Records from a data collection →
photosystem II | 2 H2O, water [chloroplast] + 4 H+, proton [chloroplast] + 4 Photon [chloroplast] + 2 Plastoquinone-9 [chloroplast] + 0.00847227 prot_G00024 [chloroplast] + 0.00585607 prot_G00137 [chloroplast] + 0.00852701 prot_G00232 [chloroplast] + 0.0043989 prot_G00284 [chloroplast] + 0.00411388 prot_G00503 [chloroplast] + 0.00354605 prot_G00579 [chloroplast] + 0.0105973 prot_G00800 [chloroplast] + 0.00334461 prot_G00816 [chloroplast] + 0.00721216 prot_G01079 [chloroplast] + 0.0118793 prot_G01575 [chloroplast] + 0.0170967 prot_G01601 [chloroplast] + 0.0033811 prot_G01636 [chloroplast] + 0.0266649 prot_G01698 [chloroplast] + 0.0144323 prot_P56761 [chloroplast] + 0.00342562 prot_P56779 [chloroplast] + 0.00150243 prot_P56781 [chloroplast] + 0.0025454 prot_P56782 [chloroplast] + 0.00239724 prot_P56790 [chloroplast] + 0.00163125 prot_P60129 [chloroplast] + 0.00139477 prot_P61839 [chloroplast] + 0.00161446 prot_P62095 [chloroplast] + 0.00152104 prot_P62100 [chloroplast] + 0.00138054 prot_P62109 [chloroplast] + 0.00172321 prot_P62113 [chloroplast] => O2, oxygen [chloroplast] + 4 H+, proton [thylakoidLumen] + 2 Plastoquinol-9 [chloroplast] | several | 1.10.3.9 | ATTanz_1_CG10110 and ATTanz_1_CG10540 and ATTanz_1_CG11030 and ATTanz_1_CG11040 and ATTanz_1_1G15490 and ATTanz_1_1G42390 and ATTanz_1_1G59910 and ATTanz_1_1G70640 and ATTanz_1_2G14190 and ATTanz_1_2G29960 and ATTanz_1_3G30260 and ATTanz_1_3G46540 and ATTanz_1_4G28350 and AtCg00070 and AtCg00080 and AtCg00220 and AtCg00270 and AtCg00300 and AtCg00550 and AtCg00560 and AtCg00570 and AtCg00580 and AtCg00690 and AtCg00700 | -
photosystem II | 2 H2O, water [chloroplast] + 4 H+, proton [chloroplast] + 4 Photon [chloroplast] + 2 Plastoquinone-9 [chloroplast] + 0.00847227 prot_G00024 [chloroplast] + 0.00585607 prot_G00137 [chloroplast] + 0.00852701 prot_G00232 [chloroplast] + 0.0043989 prot_G00284 [chloroplast] + 0.00411388 prot_G00503 [chloroplast] + 0.00354605 prot_G00579 [chloroplast] + 0.0105973 prot_G00800 [chloroplast] + 0.00334461 prot_G00816 [chloroplast] + 0.00721216 prot_G01079 [chloroplast] + 0.0033811 prot_G01568 [chloroplast] + 0.0266649 prot_G01696 [chloroplast] + 0.0170967 prot_G01717 [chloroplast] + 0.0118793 prot_G01726 [chloroplast] + 0.0144323 prot_P56761 [chloroplast] + 0.00342562 prot_P56779 [chloroplast] + 0.00150243 prot_P56781 [chloroplast] + 0.0025454 prot_P56782 [chloroplast] + 0.00239724 prot_P56790 [chloroplast] + 0.00163125 prot_P60129 [chloroplast] + 0.00139477 prot_P61839 [chloroplast] + 0.00161446 prot_P62095 [chloroplast] + 0.00152104 prot_P62100 [chloroplast] + 0.00138054 prot_P62109 [chloroplast] + 0.00172321 prot_P62113 [chloroplast] => O2, oxygen [chloroplast] + 4 H+, proton [thylakoidLumen] + 2 Plastoquinol-9 [chloroplast] | several | 1.10.3.9 | ATTanz_1_CG10040 and ATTanz_1_CG10590 and ATTanz_1_CG10940 and ATTanz_1_CG11150 and ATTanz_1_1G15490 and ATTanz_1_1G42390 and ATTanz_1_1G59910 and ATTanz_1_1G70640 and ATTanz_1_2G14190 and ATTanz_1_2G29960 and ATTanz_1_3G30260 and ATTanz_1_3G46540 and ATTanz_1_4G28350 and AtCg00070 and AtCg00080 and AtCg00220 and AtCg00270 and AtCg00300 and AtCg00550 and AtCg00560 and AtCg00570 and AtCg00580 and AtCg00690 and AtCg00700 | -
SRR9275060.asm1 (Gibbons-Lab/2021_microbiome_course_data): Central Metabolism
Organism: an organism or community that the file does not name
6 reactions and 8 genes.
The model file names no subsystems; reactions are grouped by the subsystem or pathway that their identifiers have in BiGG, VMH, KEGG or MetaCyc.

- 3-Hydroxypropanal + H+ + NADH <=> 1,3-Propanediol + NAD+ in the cytosol. 1,3-propanediol dehydrogenase (EC 1.1.1.202), encoded by k141_56_69.
- Butanoyl-CoA <=> Isobutyryl-CoA in the cytosol. Isobutyryl-CoA mutase (EC 5.4.99.13), encoded by k141_127_31.
- Myo-Inositol + NAD+ => 2-Inosose + H+ + NADH in the cytosol. Inositol 2-dehydrogenase (EC 1.1.1.18), no gene assigned.
- Acetoacetate + Succinyl-CoA <=> Acetoacetyl-CoA + Succinate in the cytosol. 3-oxoacid CoA-transferase (Succinyl-CoA: acetoacetate) (EC 2.8.3.5), encoded by k141_99_277.
- 2 H+ [periplasm] + Menaquinone 8 [cytosol] + Succinate [cytosol] => Fumarate [cytosol] + 2 H+ [cytosol] + Menaquinol 8 [cytosol]. Fumarate reductase / succinate dehydrogenase (irreversible) (periplasmic, membrane potential dissipating), encoded by k141_99_230 or (k141_56_56 and k141_56_57 and k141_56_58).
- ATP + Phosphate + Pyruvate => AMP + H+ + Phosphoenolpyruvate + Diphosphate in the cytosol. Pyruvate,phosphate dikinase. (EC 2.7.9.1), encoded by k141_14_3.

Genes: k141_56_69, k141_99_230, k141_56_56, k141_56_57, k141_56_58, k141_127_31, k141_99_277, k141_14_3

Task to complete → Which lines in the data above hold the word "that"? Return each of them.

Response area →
Organism: an organism or community that the file does not name
The model file names no subsystems; reactions are grouped by the subsystem or pathway that their identifiers have in BiGG, VMH, KEGG or MetaCyc.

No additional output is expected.